Thinking about the shame/honor culture to the family name and yourself it makes a lot more sense especially that a middle-age man could be a disgrace if he had not met the societal expectations for him at that age. And I don’t think in either culture the image below represents the ideal successful man.

IMDB Love for Sale (2018)
https://www.imdb.com/title/tt8065796/mediaviewer/rm2302494976

Richard is portrayed as lonely, only having one friend and being a strict boss with no real redeeming cultures which is far from the archetypal successful man.

where was I coming from being shocked about having his dignity on the line to get a date?

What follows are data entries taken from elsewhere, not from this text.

## Cobalamin biosynthesis, cobyrinate a,c-diamide => cobalamin (module M00122, complete in this genome)
Step 1: Cob(II)yrinate a,c diamide <=> Adenosyl cobyrinate a,c diamide. 2 ATP + 2 Cob(II)yrinate a,c diamide + [Reduced NADPH---hemoprotein reductase] <=> 2 Triphosphate + 2 Adenosyl cobyrinate a,c diamide + [Oxidized NADPH---hemoprotein reductase] (R12184, EC 2.5.1.17). Catalysed by cob(I)alamin adenosyltransferase: LPA45_14330; cob(I)alamin adenosyltransferase: cobO (LPA45_13705).
Step 2: Adenosyl cobyrinate a,c diamide <=> Adenosyl cobyrinate hexaamide. Adenosyl cobyrinate a,c diamide + 4 L-Glutamine + 4 ATP + 4 H2O <=> Adenosyl cobyrinate hexaamide + 4 L-Glutamate + 4 Orthophosphate + 4 ADP (R05225, EC 6.3.5.10). Catalysed by adenosylcobyric acid synthase: LPA45_13665.
Step 3: Adenosyl cobyrinate hexaamide <=> Adenosyl cobinamide. ATP + Adenosyl cobyrinate hexaamide + (R)-1-Aminopropan-2-ol <=> ADP + Orthophosphate + Adenosyl cobinamide (R07302, EC 6.3.1.10). Catalysed by cobalamin biosynthesis protein CobC: cobD (LPA45_13680); adenosylcobinamide-phosphate synthase: LPA45_12500, cbiB (LPA45_13675).
Step 4: Adenosyl cobinamide <=> Adenosyl cobinamide phosphate. Adenosyl cobinamide + ATP <=> Adenosyl cobinamide phosphate + ADP (R05221, EC 2.7.1.156). Catalysed by adenosylcobinamide kinase / adenosylcobinamide-phosphate guanylyltransferase: cobU (LPA45_13670). Alternatively: Adenosyl cobinamide + GTP <=> Adenosyl cobinamide phosphate + GDP (R06558, EC 2.7.1.156). Catalysed by adenosylcobinamide kinase / adenosylcobinamide-phosphate guanylyltransferase: cobU.
- Alternative to steps 3-4: Adenosyl cobyrinate hexaamide <=> Adenosyl cobinamide phosphate. Adenosyl cobyrinate hexaamide + D-1-Aminopropan-2-ol O-phosphate + ATP <=> Adenosyl cobinamide phosphate + ADP + Orthophosphate (R06529, EC 6.3.1.10). Catalysed by cobalamin biosynthesis protein CobC: cobD; adenosylcobinamide-phosphate synthase: LPA45_12500, cbiB.
Step 5: Adenosyl cobinamide phosphate <=> Adenosine-GDP-cobinamide. Adenosyl cobinamide phosphate + GTP <=> Adenosine-GDP-cobinamide + Diphosphate (R05222, EC 2.7.7.62). Catalysed by adenosylcobinamide kinase / adenosylcobinamide-phosphate guanylyltransferase: cobU.
Step 6: New starting compound: Dimethylbenzimidazole <=> N1-(5-Phospho-alpha-D-ribosyl)-5,6-dimethylbenzimidazole. Nicotinate D-ribonucleotide + Dimethylbenzimidazole <=> Nicotinate + N1-(5-Phospho-alpha-D-ribosyl)-5,6-dimethylbenzimidazole + H+ (R04148, EC 2.4.2.21). Catalysed by nicotinate-nucleotide--dimethylbenzimidazole phosphoribosyltransferase: cobT (LPA45_13700).
Step 7: N1-(5-Phospho-alpha-D-ribosyl)-5,6-dimethylbenzimidazole <=> alpha-Ribazole. N1-(5-Phospho-alpha-D-ribosyl)-5,6-dimethylbenzimidazole + H2O <=> alpha-Ribazole + Orthophosphate (R04594, EC 3.1.3.73). Catalysed by alpha-ribazole phosphatase: LPA45_13690.
Step 8: Adenosine-GDP-cobinamide + alpha-Ribazole <=> Cobamide coenzyme. Cobamide coenzyme + GMP <=> Adenosine-GDP-cobinamide + alpha-Ribazole (R05223, EC 2.7.8.26). Catalysed by adenosylcobinamide-GDP ribazoletransferase: LPA45_13695.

In the cultural frame, I bring to watching this movie especially when I myself have no plan of dating any time soon. To continue furthering my options in the judo competition realm and traveling where’d that takes me. So for my perspective, if someone tried to tell that to me I would not be having any of it. But from a different cultural perspective of someone raised in Indonesia, it would make a lot more sense for that type of statement to be made.

so basically it is very clear here I was having an emotive response based on what would happen if someone said that to me. However, this seems much more regular and appropriate for this Indonesian culture.